Records contained in a dataset
Organism: Homo sapiens
Source: Harmonizome dataset LINCS L1000 CMAP Chemical Perturbation Consensus Signatures
Set type: small molecule perturbation
Association: gene-small molecule associations by differential expression of gene following small molecule perturbation
Measurement: gene expression by L1000 assay

Increased expression (222):
E2F4, CES3, ANKRD6, IKBKB, VPS33B, CYP2J2, SQOR, KAT2A, ASIC1, SNRPD3, UBA7, E4F1, PLAAT4, TM7SF3, IKZF2, CAB39L, DMD, NSMAF, CHD2, WNT5B, CBY1, ACKR4, RARS1, WDR73, ZNF74,
CSF3R, EGLN3, STX16, PA2G4, GGA3, C1orf35, HSF1, XAF1, DNMT3L, KIR2DL4, KIF13A, VAV3, LY6E, LOXL1, TMEM147-AS1, ANGPTL4, TXNRD2, LNPEP, INPP5D, MCAT, RPP38, PGAP4, FDXR, TRIM10, GDF3,
RAD54L2, RPUSD2, ADRM1, SNRPA, UBE2O, PEX11A, ENGASE, PIN4, SEMA3F, GPR157, TK1, BOLA1, BAHCC1, CA1, IFIH1, APOBEC3G, POLM, MCM7, MICAL3, IFFO1, HARS1, RAD23A, AGBL2, MED15, SLC2A1,
IFNA14, PPP1R9A, SLC16A3, PIDD1, MRPS34, USP18, FBXL6, CYBC1, CLXN, SNRPA1, SLC25A23, CPSF1, STAP2, NSUN5P1, ATP5F1D, TUBGCP2, SUGP1, TELO2, ADISSP, FABP6, SMARCB1, POLR2E, GATA2, ZNF816, TRMT2A,
IFNA10, ACADVL, LIMK2, NPEPL1, KIAA0753, ARMC7, TNFRSF8, GCLC, JMJD4, TMEM161A, XRCC3, MEGF6, TMEM177, THAP7, POLRMT, CLEC4E, TRPV6, LAMA5, SLC27A6, ZNF337, TSGA10, MPZL2, RIPPLY3, MRM1, UNC5C,
FSHR, ZNF221, CYSLTR2, KIAA0319, FAHD2A, SYBU, LRRC37A4P, DNAI4, IFNA7, IL9R, NEU3, TGM4, ZNF702P, CTDP1, CCT8, SBSPON, THOP1, HPS6, NPLOC4, WDR74, MRPL58, PSG2, IFT38, OXLD1, HIPK2,
PLEKHG6, PGPEP1, TAAR5, SLC17A4, LGALS13, RNF31, SLITRK2, TLN1, DKK3, PKP2, ZNF395, EIF4ENIF1, ERMAP, PHKA1, RAD54B, MCRS1, NBPF10, MTCL2, MC2R, MZT2A, NIPAL3, PHKA2, POLD1, MYO3A, ZMYND8,
KANK1, HMBS, MRM2, ZC3H4, MYOF, RAB3B, KCNA1, MRNIP, PPDPF, SHFL, CDT1, SLC27A3, DDB1, NPEPPS, PSG9, TCP10L, PYCR3, NTHL1, PIGL, NTSR2, DRD1, PPP1R3C, GFM1, JHY, CDK3,
TSPO2, ARMC9, ASMTL, PRAMEF11, MCM5, TMPRSS6, RFNG, TRIM21, CCHCR1, MEIS1, CELF1, APOL1, TRAPPC12, ALDOA, ADAP1, TULP3, EPB41, CENPX, ZNF204P, PSMB2, PRR11, DHX35

Decreased expression (188):
CCDC92, MEX3C, HIF1A, CEMIP2, RAB5A, ISCU, CTNS, PJA1, NFIL3, CRTAP, JMJD1C, IL6ST, SLC19A2, CHMP3, CDK5R1, NR0B2, STXBP1, TRIB1, SLC16A7, PCDHB11, PCDHB13, NR4A3, RAB7A, ABAT, RPL26,
UAP1, PRKAA1, OLFML3, RIT1, BRAF, ANKRD28, CRISPLD2, CHKA, DDIT4, TFG, CBLB, CYP51A1, UBE2D1, PTPN2, LIF, VEZF1, ATF2, FXYD6, HBEGF, HOMER1, MAGEL2, DPYSL2, IL6, SNAPC1, BMAL1,
SLC10A3, ALDH6A1, ATP6V0A4, PNP, IL24, CHIC2, TMEM59, BHLHE40, TMEM243, BMP5, APLNR, SOD2, SOX9, DNASE1L1, CSF3, B4GALT4, EFNB3, FTL, ADAMTS2, ACBD3, SEC24A, ATP6V0A2, PIGA, SEM1, PCDHB6,
UBL3, PRPS1, XBP1, TAB2, PRAF2, PCDHB3, RHEBP1, PPP2R5A, TSPAN3, ATP6V1G1, CACYBP, HAS1, MSANTD2, GNS, FYN, COQ10B, ARMCX3, PPP2CB, TUBB2B, PSMG1, PDPN, TIPARP, DACT1, EZH2, BAG4,
NAP1L3, JUNB, CLEC3B, UBAP1, BDH2, ENC1, ACKR1, NPC2, LYPD3, NAV3, COX7C, CRCT1, NPR3, C4BPB, RASAL2, MYL12A, ALX1, EEIG1, ZFP36, SNRNP27, RGS2, RPP30, MBIP, HTR7, ADAM12,
NDFIP1, NAB1, BACE2, GFPT2, SULT1C2, EDIL3, NR4A1, CDA, BUD23, TRDMT1, MAD2L1BP, CRY1, SOX5, UBE2D3, MAPKAPK2, CMC2, ANAPC13, SCRG1, VAPA, ASB9, SRPRA, SLIT2, TBX2, PMP22, ARHGEF2,
NAALAD2, NCK2, RCAN1, RSRC2, SORT1, NES, AGAP1, HMGCR, NRAS, KLK12, SLITRK5, GRIK5, SPRR2B, TSC22D2, AASS, PHF1, IFRD1, UBE3B, ADRA2A, CD34, GUF1, EIF1B, RPL15, SPANXD, DIABLO,
SUCO, CCN2, CTSK, SPX, BCL10, GNPDA1, GDI1, PLAGL2, TMEFF1, PAPSS1, SELE, PSAT1, SARAF

Set: BRD-K79965790
Decreased expression (1005):
NR4A2, SLC29A3, PHF1, RPS27A, UTRN, NT5DC3, KANSL3, KDM6A, ARAP2, ULK1, VSIR, CD40LG, SYNJ1, ZMYND11, TTC5, IRF2, MYLIP, SLC26A6, SELENOO, IP6K1, TPRG1L, STAU1, TNF, EGR3, TAB2,
ZBTB21, KMT5B, DCP1B, TOB1, NLK, TMEM127, FAM107B, DMTF1, SQSTM1, PHF20L1, PKD1, RELCH, TRIM33, SEMA7A, DDIT4, ANKH, HERC3, AMFR, CAST, TRAF3IP3, PPP1R3E, NFKBID, KDM4B, USP40, ICE1,
SLC35D2, CSNK1G1, IKBKE, HIC1, SULT6B1, ARIH2, NKTR, IFNGR1, GOLGB1, C21orf91, CEP350, GIGYF1, SPRED1, SNX20, GCH1, EVPL, CR1L, UBE2Q2, PCNX1, NCSTN, FAM114A2, SHC1, RAB11FIP2, CREBL2, MLLT10,
MAP3K1, ZNF777, DNAJB9, ZC3HAV1, SNRK, EZH1, FOXP4, TBC1D17, RNF19B, IL2RG, SYTL2, WSB2, PCMTD2, ORAI1, DTX3L, ANKRD11, ZNF384, MFSD6, ZNF397, DCAF5, VPS13D, CNOT12, ARHGEF18, WASL, RNF146,
SERINC1, POGK, DLGAP4, RGS2, CCDC186, SUN2, CRTC1, SESN3, STX5, MLXIP, EPM2AIP1, IL15RA, PDE4B, NIPAL2, ACBD3, NRIP1, VAMP2, RAB2B, CERS6, SPATC1, DMXL1, KREMEN1, TCP11L2, KLF13, CYP19A1,
CYP2S1, SECISBP2L, ZFX, RNF6, SNX13, TBK1, PTEN, ZBTB2, XPC, GLS, RARA, RIGI, RUFY2, PIAS1, UBAP1, NR1D2, ZNF597, HCST, TRIM13, RHOF, TAFAZZIN, BLCAP, C11orf68, PEX5, RETREG1,
USP6NL, TMEM63B, TEF, ADORA2A, PTTG1IP, TMC8, CCNG1, MADD, CAPN15, SLC41A1, OSBPL9, GPR174, RNF149, C6orf120, ZNF346, WIPF2, SPRY1, BRWD1, BCAS3, BLTP3B, TNRC6B, ARHGEF3, SGMS1, ZHX2, LRCH1,
MARCHF7, C6orf62, FNBP4, BMAL1, NFRKB, SLC35A5, HERPUD2, ARID3B, ADIPOR2, TBC1D20, CTSO, SKAP1, KDM5B, PRKCQ, FNDC3A, LRCH3, TMF1, ZFAND3, STIM2, PLEKHA1, ATP9B, CHD7, MMD, ZER1, ZNRF2,
GCC1, TSPAN14, KLHL24, PHC3, PDP1, SARDH, DVL3, MOB1A, MECP2, SYVN1, FCHSD1, CACUL1, NLRC5, FOXP1, SEC16A, SWSAP1, CABLES2, SNX33, FAM13B, HOMER1, DNAI7, SMG1, ULK3, ITGB3, ANKRD44,
GTPBP8, IRGQ, ARL4C, ITPKC, ZEB1, NXF1, MIB2, GPR183, DRAM2, SBNO1, PITPNM2, VGLL4, DIP2B, AGO3, TRIB2, TRAF1, RELA, SLC39A6, DCTN4, ROBO1, PARP12, TMEM167B, APAF1, TNRC6C, MYO9B,
PARP6, BRD10, DGKA, AMBRA1, ZNF217, S1PR1, EIF4G3, RAPGEF6, ETNK1, ZMYM2, ENSA, STK17B, HTRA3, PHF3, RNF2, KMT2E, TAF7, RAP2C, ZSCAN20, SAXO5, RFXANK, YTHDC1, FYN, AKAP13, CRY2,
TSPAN5, SH3BP2, ARF6, ITK, INO80D, CSRNP1, ARHGEF11, ETV3, EBF4, NSD3, HDAC4, ZFYVE27, ZNF608, CALCOCO1, ZSCAN26, MAP4K4, CARD6, SOS1, ZNF292, USP11, MAT2B, SKI, TMEM276, MED13L, UBASH3B,
AFTPH, SMAD5, KPNA1, CLCN6, KANSL1, RETREG3, CD53, SNX17, RUNDC1, MGAT5, RNF111, MAP2K3, RELB, MORC2, HGS, RAPGEF2, NDFIP2, SPPL2A, SEC62, NMI, TRIB1, TXK, RRAD, UST, TNKS2,
PELI1, PPP1R16B, NEURL3, PLPBP, TCN2, PER1, ERRFI1, TRIM26, CDK17, GCLC, PDLIM5, CHD2, PRKAB2, SMAD3, ARID5B, EPS15L1, CCND2, WDR26, ASIC3, HERC2, SLC30A7, USP47, CCDC88C, SH2D2A, MALT1,
PANK3, ERN1, CAMTA2, MEF2A, SGPL1, BCL10, C1GALT1, ZAP70, ARHGAP39, ERCC6, TOGARAM1, TP53INP1, PHLPP1, AMIGO1, STAT6, PRKACB, TMEM71, LTO1, STRIP1, USP27X, WDFY2, EML1, ARL5B, ZDHHC17, USP3,
MEIS3, SUGP2, CUX1, WDR97, PPP4R3B, ZBTB33, ELL, TRIM56, PARP8, VPS37C, MTURN, RASSF5, PBXIP1, KDM7A, PTPRM, RC3H2, DNAAF11, GIMAP4, RBM48, SELENOT, KDM2A, SPRYD3, SULT2B1, SLC35E2B, ABCF3,
ABTB2, CCDC28A, ZFP36L1, WDR37, ATG2A, FRYL, PNPLA7, KLHL28, ATP2B1, USP38, SMIM7, TNRC6A, MIDEAS, ZC3H12A, ITM2A, CDC42SE2, HRH1, SLC71A1, MTMR10, KLF3, NFATC1, ZSWIM4, SMAD7, CDS2, MORC3,
TSC22D2, ORAI2, UBN2, MAU2, GOLGA4, EGR2, TMEM121B, PPIL4, ATXN7L3B, E4F1, ZBTB24, SYT6, ADAMTS15, ZFP36L2, NECAP1, SPOPL, IKBKB, SLC46A3, ARRDC3, ESYT2, CDC42EP1, CD164L2, DSTYK, BRD1, CPLANE1,
PROZ, QPCT, TAF4B, UBR2, SMG7, ST6GAL1, PPP1R3C, GMEB2, PTPN23, GPR18, TGFBR2, GPR108, TRIM14, HIF1AN, ADRB2, RAB11B, DCAF11, S1PR4, SLAMF1, STX6, LMBR1L, PIM1, KDM6B, UBR1, SDCBP,
PRRC1, KBTBD2, ZNF180, SIKE1, FOXN3, UHMK1, SLC25A36, PURB, BRPF1, ZBTB7A, EME2, RICTOR, LATS1, ZFYVE1, PCF11, TMEM42, HECA, GNS, M6PR, FBRS, BROX, SF3B1, PIK3CA, ZBTB40, ATG14,
MAP2, FGD3, YPEL1, NR4A1, LRP10, MEF2D, KIDINS220, PPP1CB, MAP3K2, MAP3K5, ZBTB22, HIVEP2, EDRF1, DUSP6, RCAN3, DPY19L3, PLAGL1, AICDA, SPAG9, LGALS3BP, ABL2, OS9, TSPYL1, VOPP1, SIPA1L2,
SIK3, PRMT2, MAST3, KMT2A, ITPKB, DERL1, REST, SS18L1, KLC2, CLCN4, KDSR, ZBTB4, RAB43, FHIP2B, RASA3, PTBP3, CD274, SUSD6, B3GNT9, LEMD3, ZFHX2, SNX4, RNF19A, PLEKHM2, TFE3,
NR3C1, CDHR1, CTDSP2, PLEKHM1, CERT1, TAMALIN, SARAF, ABHD2, STARD3, NCK1, KRABD3, RAMP3, ZNF263, BET1L, TUT4, JARID2, SLC5A3, TAGAP, ZDHHC18, MED13, RPS6KA3, TAF8, TAPT1, CSNK1D, MYSM1,
FOXJ2, PRKAR1A, MIA2, B4GALNT1, RIPOR2, GABARAP, JUN, IL7R, BICRA, EXD2, TNIP2, OGT, NBR1, RPRD2, PACSIN1, PRDM15, RHOH, ZNF655, COA5, TBC1D30, CBX7, TPBGL, DOP1B, ACBD5, SENP7,
XKRX, ARHGAP12, SMAP2, TMEM106B, SMURF1, CBLB, TASOR, SLC4A2, KIF13B, BLTP1, ALKBH6, IRF9, SLC30A4, IKZF1, TNRC18, WDR44, PECAM1, TTC17, MAF1, BRAP, PRDM11, TXNRD3, TDRP, BIRC2, DNAJB4,
TNFAIP3, RESF1, GNAI3, PRR14, KHNYN, SLC9A8, DENND4A, ASXL1, DNAJB2, ANKRD13C, MAPK11, EP400, SRGN, MROH1, USP33, MAP4K3, RAB40C, RNPEPL1, GPR107, MAPK7, EML5, CD27, HIPK1, GIMAP8, TXNIP,
ZNFX1, WBP2, PTPRC, SPSB1, BCL9, ACKR5, EPC1, ADD3, LTBP1, ATRN, MSN, TNFRSF19, ATXN3, S1PR2, CHD3, KCNIP2, SLC39A3, ELF1, ITPR2, SP4, ZNF746, ZDHHC9, BTBD7, TBC1D9B, KCNH4,
PRKCH, PRDM2, ATG12, MBNL1, RABEP1, ANKIB1, CFLAR, ASAH2, LMBRD1, TAB3, AIG1, MICALL1, CHD1, ARHGAP26, CBARP, SLC37A3, ETS1, FAM234A, VRK3, RIC8A, RLF, ZNF260, VPS37A, PLEKHA5, KDM3A,
FRMD4B, DCUN1D4, PCNX3, ITSN2, MARF1, DLL3, DDX5, VCPIP1, MBD1, IFT80, ZNF236, SMAD4, RSBN1, USP22, RHBDD2, ADAR, C1orf198, TTC28, RNF13, TIPARP, IL36R, PAPOLG, ABLIM1, ZNF281, FRAT1,
TAOK1, PDE4D, RNASEL, CYLD, TSC22D3, RNF38, RNF122, ZSWIM8, SH2B3, ABCG1, MTFR1L, G0S2, SS18, NR4A3, OGA, NRBP1, EVX1, RIC1, LENG8, CYBC1, CD3E, COL18A1, ZNF740, ADPGK, CHPF2,
AFF1, FBXL5, PARP4, BAZ2A, RAB3GAP1, MYNN, LTB, SLK, MDN1, SLC35F6, BAHD1, ZFYVE16, IER5, LLGL1, GPR132, RFX5, LEMD2, SHISA5, PIK3C2A, POGLUT1, PLCXD2, TBC1D2B, BTG2, LPP, FBXL12,
FASLG, EPC2, MNT, NR1H2, ZFP36, IKZF3, WBP1L, RASA2, MBP, DUSP1, FZD5, ABI1, ARNT, TUT7, IL27RA, PCIF1, RBSN, GPRC5B, IPCEF1, MACO1, SAMHD1, GAN, PUM2, JMY, ISLR2,
SLA, NEK9, TLE3, YIPF3, HSPA4L, APLP2, PGPEP1L, RB1CC1, FBXL20, STAT5B, GRAMD4, FBXO28, SIRT1, RNF44, SIDT2, RNF103, ESCO1, PINK1, ERBIN, INPP5F, HPS3, ZBTB10, MED15, KMT2B, IL17RA,
DYRK2, MAML1, CRACDL, FOSL2, PLD3, CREBBP, HDAC9, PPP2R5A, IL6ST, SLC9A6, ZBTB26, RAB5B, FYB1, INPP1, PUM1, TRIM65, QTRT2, PER2, ZDHHC13, IP6K2, SCAF8, NIPBL, TXLNG, BRD2, PARP14,
SERTAD2, MAP3K14, SMG6, RSBN1L, SLC12A6, RBM26, DNAJC5, PPP1R15A, XRN1, SGK1, NCOA3, F2RL1, DNAAF9, CPSF7, PRRT1B, IREB2, FAM117B, ITM2B, PLEKHG2, MCTP1, TNFRSF9, PCMTD1, SON, TBC1D22B, TOR1B,
DLG1, CIC, CDK19, VEZF1, FOSB, ALG11, ARID4B, IGSF3, GOLGA1, RNF123, KMT2D, CAMK2D, SUCO, GRIPAP1, TAS1R3, NR6A1, SKIL, PIKFYVE, UBE2G1, DUSP2, IFNAR1, SPATA2L, GOSR1, KANSL1L, MARK2,
TRIP4, REL, PICALM, DGKQ, DCLRE1C, FOXO1, P4HA1, BCL2L11, GGA3, ASH1L, IST1, FAS, TNFSF8, CDC37L1, HELZ2, PALM3, GPBP1L1, GSDMD, AFMID, ZDHHC20, ARL8A, KDM3B, SBNO2, ATG16L2, ZNF518A,
PNRC2, SMUG1, ZBTB49, CHD6, CREBRF, MAP3K11, TLE4, PRKD3, SENP6, UBN1, ZNF638, KCTD21, FOS, HSD11B1, TECPR1, NACAD, GFOD1, SYAP1, LONRF1, SECISBP2, DDX17, COL17A1, PPP1R3F, MRTFA, SFT2D2,
SLAMF7, PIGV, MYCBP2, ZNF451, SPECC1L, SPNS1, KLHL26, CCNG2, BCL6, SRARP, ZSWIM6, INPP4A, MYO9A, UBL3, RANBP6, JAK1, ARHGAP35, USP32, PRICKLE3, CACNA1B, ATP8A2, ZNF652, AXIN2, CASZ1, ZSCAN2,
ZNF221, RUNX1, RAB11FIP3, SBF1, PDK2, GPATCH2L, DGKH, CRY1, C2orf68, ZNF654, SELENOP, PTPN22, LATS2, CYB561D1, CDKN1B, AGTPBP1, EGR1, AZIN2, RYBP, STK38, TGIF1, UBR4, PXN, GLIPR1L2, NDRG1,
ZBTB11, FLCN, FOXJ3, APP, ADAMTS6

* **WHAT YOU NEED TO DO**: Return only the lines of the records in which the string "IKBKB" appears.

* **RESULT**:
E2F4, CES3, ANKRD6, IKBKB, VPS33B, CYP2J2, SQOR, KAT2A, ASIC1, SNRPD3, UBA7, E4F1, PLAAT4, TM7SF3, IKZF2, CAB39L, DMD, NSMAF, CHD2, WNT5B, CBY1, ACKR4, RARS1, WDR73, ZNF74,
TSC22D2, ORAI2, UBN2, MAU2, GOLGA4, EGR2, TMEM121B, PPIL4, ATXN7L3B, E4F1, ZBTB24, SYT6, ADAMTS15, ZFP36L2, NECAP1, SPOPL, IKBKB, SLC46A3, ARRDC3, ESYT2, CDC42EP1, CD164L2, DSTYK, BRD1, CPLANE1,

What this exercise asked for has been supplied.